Basically when you have many things to say about one thing (Product), it calls for another table, for these multiple "product attribute sets."* It would have (at least) 4 fields:
It would be related to the Product table via Product_ID (which would be a unique auto-entered serial or UID ID in the Product table, just a plain field in the child/join table). Then you could have any combo of your attributes, with a record in the child table for every unique combo. These child records would be created using a portal in Products, with [x] Allow creation of related records turned on (likely [x] Delete related records also, on the CHILD side).
I say "child/join" because I think of the child table more as a "self-join". In many cases you would be looking "through" it back to the Products table itself. To do such things as show "all products of this category", or subcategory, etc..

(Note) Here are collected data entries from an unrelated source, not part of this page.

TMEM123, LOC124900493, AC005224.1, LOC105373373, USP33, ADAMTS20, MCHR2-AS1, AL691420.1, AL596442.2, ENSG00000235105, DZANK1, AL158151.4, TYW3, AC005096.1, MIR181A2HG, ENSG00000168746, ENSG00000237451, DNAJB11, IDI2-AS1, ENSG00000271340, TBC1D2, JMJD4, SNORA71D, RNU7-97P, RTP3,
MAP6, RNF224, KPTN, TAS2R18P, LTC4S, C10orf95, AC073912.2, ENSG00000235522, FFAR4, FBXW5, ENSG00000213608, Z97353.2, LUC7L3, LOC100128093, RNA5SP201, OR5BA1P, AC008154.2, MEA1, LINC03235, ZFP91, TBPL2, IL33, ENSG00000262691, FOXG1, ENSG00000283512,
ENSG00000223899, FILNC1, AC090213.1, TTLL13, ENSG00000240766, DMTF1-AS1, ENSG00000277460, AL358075.1, ENSG00000244541, KIF21B, HCAR3, AL445218.1, DNAJC19, CPN1, DLX6, SAYSD1, ENSG00000255872, AC064874.1, ENSG00000255368, ENSG00000230289, ENSG00000235237, ENSG00000145835, ENSG00000236643, TNRC6C, GSE1,
AC116035.1, PFDN6, ENSG00000258197, ENSG00000214111, ENSG00000271949, HBAP1, PLEKHH2, LOC105372725, AL021807.1, NPPB, COL6A2, AC079414.1, TMT1B, RASGRF1, AKAP19, HMGCR, RGPD2, PDE7A, RN7SL166P, ENSG00000281721, AL133304.2, ENSG00000256378, NANOGP8, VMO1, USP6NL,
FOSB, GLI2, EIF5A, LOC375196, ENSG00000254103, ENSG00000253415, ENSG00000237000, ENSG00000267582, POLR2H, TRBV29-1, ENSG00000279273, ABCG4, ENSG00000260440, GOLGA2, CDK5P1, ENSG00000248120, OR1AB1P, ENSG00000258352, AC010333.3, LGSN, ELN-AS1, PFKL, ENSG00000267241, AC016738.1, RNU6-519P,
ENSG00000218313, AC068473.5, MIR4274, GRIK2, EYS, RNU6-1095P, RNU6-249P, GARIN3, COL11A2, ENSG00000275630, KRTAP4-8, PDE3A, RNU6-1338P, ENSG00000271362, JUND, QRSL1P3, OR5M3, FAM241A, TRIP12, ENSG00000225336, NDUFB4P3, ENSG00000224093, LOC101927269, PARP10, ENSG00000257649,
RNGTTP1, AC010422.2, SLC14A2, ENSG00000230953, RNH1, HTR3D, ENSG00000234767, AL157400.4, SNORA40B, ZSCAN16-AS1, VPS26C, FBXL3, LINC02231, ZNF239, WFDC10A, ENSG00000226683, ERBB2, IL17RA, RN7SKP140, MLANA, RPL17P14, LRCOL1, AC078789.1, C10orf67-AS1, AC025437.5,
ENSG00000235497, KLHL10, ENSG00000260782, AC004542.1, LMBR1L, LYPLA1, ENSG00000280333, RNF19A, GSTO1, ZC3HAV1, SARAF, RNU6-8, MTND2P41, SETDB2, PHPT1, RRP1, VIPR1, AP000907.2, NCKAP5L, FXN, NIPAL2, ARPC3, CELF2-AS2, OR5S1P, BIRC2,
AC020900.1, ENSG00000278531, PLEKHD1, FICD, ENSG00000276067, MAP1LC3B, AC006482.1, ENSG00000248693, SPINT1, ENSG00000249287, ENSG00000213212, RNU4-25P, AL590438.1, ADAMTSL3, POLD2, SCRN3, SIDT1, AC010913.1, AC110285.6, AC026780.2, NOX4, ZFAND3-DT, CHN1, CDHR5, ENSG00000264324,
ENSG00000229815, SFRP1, AC104445.1, MIRLET7D, DNAJB6, FAAH2, PKD2, ENSG00000260093, GAPDH, LINC02148, FRK, AC005480.1, LOC124900187, AC005154.4, ZKSCAN4, LINC01426, WAPL-DT, ARHGAP44, NDFIP2-AS1, AP003170.4, P4HA1, ALPG, AC124045.1, GCGR, ENSG00000256372,
TNNT3, MIR518A1, LOC110467522, FTSJ1, RN7SL711P, CASC18, MIR941-3, POU3F2, TMEM140, SOST, ENSG00000259687, TMEM114, SNRPC, PATJ, COX4I2, KDM8, SNORD114-9, LOC101927793, ENSG00000251184, DMRTC2, RNU4-55P, SUN2, PHF21A, INO80B, RPTN,
AC104389.2, LOC124903417, RNU6-346P, RAB3B, ENSG00000233661, OPTN, DRC11, PRM2, MIR6715B, PLS1, FAAP20, GAST, AC090774.2, TLDC2, UBE2D2, EIF2AK2, RNU6-788P, LRTM2, LENG9, TPRG1-AS2, AC015878.2, ENSG00000236035, ENSG00000272693, AL009181.1, ZNF213-AS1,
TMOD2, RETREG2, LOC100419154, PAX9, AL359979.1, RPL27, LINC00662, AC005993.1, AC004466.3, MICOS13, MRGPRX8P, AC106052.1, ENSG00000280431, PPP1R35, AC104083.1, AP005203.1, C2CD4B, CFAP263, WDCP, ENSG00000232768, CETN1, RN7SKP168, IGHJ1, RPL7, TMEM253,
AC025271.3, LINC01239, ENSG00000214288, AL137246.1, CBX4, AL160004.1, RN7SL11P, PHF20, CFAP68, ENSG00000271608, KCNJ10, ENSG00000253695, ENSG00000213612, PRKAR2A, MARS1, NDUFAF4, AC009522.1, PHACTR3-AS1, B3GAT1, EIF2S3P1, LINC02643, LOC340512, ENSG00000278589, LINC00869, ENSG00000232334,
NKILA, NOVA2, ENSG00000248539, RNU7-13P, NDUFS7, SIAH1, KAT2A, AC004520.1, MYOD1, ENSG00000232121, RBX1, ENSG00000267620, RALBP1, SLC36A3, LOC105372107, TACR1, RPL35AP30, CNOT7, ENSG00000279663, PAQR3, TCL1B, AL442071.1, AC010175.1, KRTAP10-4, HAUS3,
LOC105379301, ENSG00000235514, TAF9B, TNFRSF17, WASHC2A, ENSG00000259380, ENSG00000249489, NMT2, DAAM1, AC005550.1, AL645608.7, LINC02273, ENSG00000258653, COA6, COPS7B, SFRP4, ENSG00000271741, LOC100420116, ENSG00000114374, ZNF280A, ZNF460, ENSG00000248278, ENSG00000275038, SEPTIN4-AS1, MIR103A1,
RHNO1, AC243585.1, ENSG00000225981, CLCN4, RNA5SP478, TAGAP, MON1A, TTC9C, RN7SL341P, ENSG00000237027, ENSG00000203546, RPL23AP82, AC004241.3, AC005256.1, PTMA, JMJD1C, ENSG00000250684, DCLK1, UQCRB-AS1, SDAD1P1, B3GLCT, ATP5PBP1, OOEP, ZNF317P1, SERPINH1,
CROCCP3, SUPT5H, LINC01895, ENSG00000258828, CALHM5, ENSG00000263212, ENSG00000260455, ELOCP24, ZNF800, ENSG00000242180, WNT6, ENSG00000234017, PPP1R27, DRD1, HSD17B1-AS1, AC125603.1, ENSG00000230434, AC245052.1, MIR548AL, ENSG00000277977, SNRPCP14, LINC01499, TBX4, ENSG00000230634, NDN,
RNU6-90P, LOC105374974, PTGES2-DT, LOC101930041, AC068987.1, AP002439.1, GBP2, ART5, ENSG00000226477, AC007292.2, PEG13, AC012291.2, RNA5SP182, APCDD1L-DT, CUEDC2, ENSG00000280194, MIR4291, LOC100420680, ENSG00000251604, MIR769, ENSG00000268992, RNA5SP334, CASTOR3P, FNTA, AC129510.1,
CCR6, DEXI, ENSG00000213655, RPL7P36, AC004231.3, CDC5L, RNU6-263P, ENSG00000231584, SKP1, KRABD3, ENSG00000248286, TM4SF19-AS1, HTR1B, TMEM51, DDX50, ENSG00000226695, NUP205, AC005837.4, ARMC5, RNA5SP412, ALYREF, ENSG00000213697, AC025283.2, COQ6, AC106791.2,
ENSG00000271855, LOC124902694, H3P30, MIR148B, AL646090.1, RHOBTB3, RCOR3, CD2, ENSG00000280059, ZNF155, RNU6-1008P, Z82202.1, ARF6, SERPINB6, LINC01235, ENSG00000197882, SLC22A8, C3P1, ENSG00000225906, NAGPA, TMEM229B, ENSG00000226226, PCDHGA1, KRTAP9-10P, PGAM1P13,
LINC02202, ADAMTS16, HDAC2, SYNRG, RHOT2, PRDM16, TEX22, TMPRSS13, RNU4-30P, ENSG00000238344, IGFBP5, MTND4P16, SNORA64, RING1, ENSG00000225463, ENSG00000225392, ENSG00000280120, SLC29A1, EDDM3A, AC069120.1, SRP14-DT, LIN28A, LOC105370409, UBE2A, LINC00457,
AC066613.1, CYKILR, NT5E, AC005899.3, RAB1A, MIR548AU, ELOBP4, METTL9, SLC25A41, POU5F1P6, TRIP11, ENSG00000271071, RNA5SP366, AC027796.1, ENSG00000280389, ADAMTS7P3, CHEK2, CLUH, ENSG00000237797, C1S, SLC25A51P2, CIMIP5, KAT8, ENSG00000258552, MIR133A1HG,
ITGAX, ENSG00000251775, AC104623.1, TMEM232, HIC1, ALKAL1, AC103808.1, FPR3, RNF14P4, MT-TE, RNA5SP347, RENBP, ASCL4, LOC101927018, TSPAN32, PDCD6, ENSG00000228108, KCNIP4, COL9A1, RNF25, PSMC1P12, KRT18P23, ENSG00000251411, ENSG00000261333, AC006547.3,
SNAPC4, CPEB1, HECA, ENSG00000228810, TBC1D17, AL031768.1, AC025423.1, NRSN2, KRTAP5-10, BPHL, SUMO2P5, DCUN1D3, AL031665.2, LOC112268411, SFMBT2, CYP2W1, ENSG00000255916, MYLIP, BCAR4, ZSWIM5, LINC01583, ADAM20P3, ENSG00000232832, METRNL, TRIML2,
ENSG00000257137, ZNF534, LINC02011, ENSG00000232887, AL138690.1, GPR55, ENSG00000229672, GHET1, AL357054.4, EDDM3B, ENSG00000259637, ENSG00000238108, SULT1C2, FANCI, TRABD, FTOP1, CHMP1B, LRFN4, SLC2A4, WDR86-AS1, ENSG00000241767, ENSG00000254730, AC084855.1, SVIL-AS1, ENSG00000224162,
NADK, SPIN4, FIGNL1, IGFL2-AS1, ADAMDEC1, HOXC-AS2, CNDP2, AP003306.2, DDX27, EEF1A1P20, LY6G5B, AL590302.2, LOC107986281, AL157359.2, LOC100128052, EVI2B, RPS17, ENSG00000234664, RPA3, TECR, RPL7L1P12, ENSG00000279679, IDE, MYO1D-DT, KAZN,
ENSG00000213250, SLC29A2, TMEM184B, ENSG00000224086, AL590609.3, COMTD1, LOC101926907, ENSG00000249771, RABGEF1, AC026688.2, ENSG00000267188, PPEF2, PSMG3, AL591767.1, AP006621.1, FTLP12, ENSG00000253821, RNU4-81P, PIGC, MRGPRX7P, PXN-AS1, RPL9P12, AL392083.1, RN7SKP190, LOC122526780,
GFAP, AC002056.2, ENSG00000216859, AC010335.1, ECSIT, IGDCC4, AC125807.2, ISL1-DT, ACP6, LELP1, PNPLA4, CAAP1, ANKFY1, AC092718.4, COG4, AC012317.1, LOC124905065, SYT14, ENSG00000231300, PLA2G4D, SLC66A3, ZNF232-AS1, RNU7-21P, IGLVV-66, PDLIM5,
RPL7P1, ZKSCAN8, TRAF3IP2, SMPD1, ETFB, ST8SIA5-DT, SYF2P2, RN7SL546P, RPS2P10, RPL10P3, OR5AU1, OR7E36P, DIO2, RPL38, RNU6-1236P, TTC6, MIR567, ENSG00000253213, AC020980.1, SNTB2, LOC105376219, MYLK3, ENSG00000275001, ENSG00000219928, TIMM8B,
LOC102724710, LOC124903094, TMEM30A-DT, DAZAP1, FXYD1, ENSG00000231793, RNA5SP345, ENSG00000225640, ACSF2, DDX60L, LINC02997, MMEL1, ZNF516-AS1, NBR1, ENSG00000187988, ENSG00000235685, ELAVL2, TIMM17A, RBBP4P3, CDK15, ZNF652, LOC124900344, ENSG00000215296, FIRRM, ENSG00000215909,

I wonder about Brand. It seems to me that in most situations a "product" from a different Brand, which is in other ways similar is actually a different Product. It usually is to the consumer. But looked at in a more general way they are the same. A little confusing. I would tend to think, 2 Products, sharing the same attribute sets.
*"Attribute Sets" is a term from XML, but it seems to best describe this.
I was thinking about creating four tables.
Brands -<--Categories -<--Subcategories -->- Products
Does this seem logical? I tend to think there would be a many to many relationship that exists between Brand and Categories because one Brand could have many Categories and a Category could exist for many Brands.
I would not do that. Yes, each one could have its own table. But these are what I call "reference" tables. They would contain all the possible entries; possibly even with an auto-enter serial ID. Their main use would be for Value Lists, in order to control what values were entered (you do not want misspellings).
But they are not the data entry "child/join" table that I was talking about. It would have the fields I mentioned. Whether a particular field in the join table is empty is not a problem (except Product_ID, which cannot be empty).
You would access data in the join table via either Finds or relationships. For example, a relationship from a particular category value, from any other table linked to the Product_Attributes (there, I've given it a name :-), could show all products of that same category.* There are several uses for this.
*Actually it would look "through" the join table to another table occurrence of Product. Because the join table contains only the Product ID, the name is always only in the Products table, at least in proper relational design. Makes it easy to change the name at any time, with no maintenance required. That is why I think of it as a "join".
Thanks for your help! I will try this out.